Lysine metabolism in Geodermatophilus africanus DSM 45422
Subsystem of EMBL GEMs Geodermatophilus africanus DSM 45422, a genome-scale metabolic model of Geodermatophilus africanus DSM 45422. It holds 16 reactions and 10 genes.
The model file names no subsystems; reactions are grouped by the subsystem or pathway that their identifiers have in BiGG, VMH, KEGG or MetaCyc.

- L-Lysine + O2 -> CO2 + H+ + H2O + 5-Aminopentanamide in the cytosol. Lysine oxygenase (EC 1.13.12.2), encoded by WP_091159376.1.
- H2O + 5-Aminopentanamide -> 5-Aminopentanoate + Ammonia in the cytosol. APENTAMAH (EC 3.5.1.30), encoded by WP_091159586.1.
- 2-Oxoglutarate + 5-Aminopentanoate <-> L-Glutamate + 5-Oxopentanoate in the cytosol. 5-aminopentanoate:2-oxoglutarate aminotransferase (EC 2.6.1.48), no gene assigned.
- L-Glutamate + 2 Oxoadipate <-> 2-Oxoglutarate + L 2 Aminoadipate in the cytosol. 2 aminoadipate transaminase (EC 2.6.1.39), no gene assigned.
- 2-Oxoglutarate + D-Lysine <-> D-Glutamate + 6-Amino-2-oxohexanoate in the cytosol. D Lysine2 oxoglutarate aminotransferase, no gene assigned.
- 6-Amino-2-oxohexanoate <-> H2O + Delta1-Piperideine-2-carboxylate in the cytosol. PPD2CSPp spontaneous cyclization reaction, no gene assigned.
- H+ + NADPH + Delta1-Piperideine-2-carboxylate -> NADP+ + L-Pipecolate in the cytosol. L PipecolateNADP 2 oxidoreductase (EC 1.5.1.21), encoded by WP_091151519.1.
- O2 + L-Pipecolate -> H+ + Hydrogen peroxide + 2,3,4,5-Tetrahydropyridine-2-carboxylate in the cytosol. L Pipecolateoxygen 1 6 oxidoreductase (EC 1.5.3.7), encoded by WP_091162035.1.
- H+ + H2O + 2,3,4,5-Tetrahydropyridine-2-carboxylate <-> L 2 Aminoadipate 6 semialdehyde in the cytosol. AAPSAS (EC 1.2.1.31, 1.4.1.18), no gene assigned.
- H2O + NAD+ + L 2 Aminoadipate 6 semialdehyde -> 2 H+ + NADH + L 2 Aminoadipate in the cytosol. L-aminoadipate-semialdehyde dehydrogenase (NADH) (EC 1.2.1.31), encoded by WP_091162036.1.
- H2O + NAD+ + 5-Oxopentanoate -> 2 H+ + NADH + Glutarate in the cytosol. Glutarate-semialdehyde:NAD+ oxidoreductase (EC 1.2.1.20), encoded by WP_012948038.1 or WP_091152606.1 or WP_091159328.1 or WP_091160581.1.
- ATP + CoA + Glutarate -> ADP + Phosphate + Glutaryl-CoA in the cytosol. Glutaryl-CoA synthetase (EC 6.2.1.6), no gene assigned.
- FAD + H+ + Glutaryl-CoA -> Crotonoyl-CoA + CO2 + FADH2 in the cytosol. Glutaryl-CoA dehydrogenase (citosol) (EC 1.3.99.7), no gene assigned.
- L-Lysine <-> D-Lysine in the cytosol. Lysine racemase (EC 5.1.1.9), no gene assigned.
- H+ + 2 Oxoadipate + Lipoamide -> CO2 + S-Glutaryldihydrolipoamide in the cytosol. 2 Oxoadipatelipoamde 2 oxidoreductase decarboxylating and acceptor succinylating (EC 1.2.4.2), encoded by WP_091157524.1.
- CoA + S-Glutaryldihydrolipoamide -> Dihydrolipoamide + Glutaryl-CoA in the cytosol. Glutaryl CoAdihydrolipoamide S succinyltransferase (EC 2.3.1.61), no gene assigned.

Genes: WP_091151519.1, WP_091162036.1, WP_091159586.1, WP_091162035.1, WP_091159376.1, WP_091157524.1, WP_012948038.1, WP_091152606.1, WP_091159328.1, WP_091160581.1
═══
Take every line from the data that includes the word "Aminopentanoate".

Answer for this exercise ->
- H2O + 5-Aminopentanamide -> 5-Aminopentanoate + Ammonia in the cytosol. APENTAMAH (EC 3.5.1.30), encoded by WP_091159586.1.
- 2-Oxoglutarate + 5-Aminopentanoate <-> L-Glutamate + 5-Oxopentanoate in the cytosol. 5-aminopentanoate:2-oxoglutarate aminotransferase (EC 2.6.1.48), no gene assigned.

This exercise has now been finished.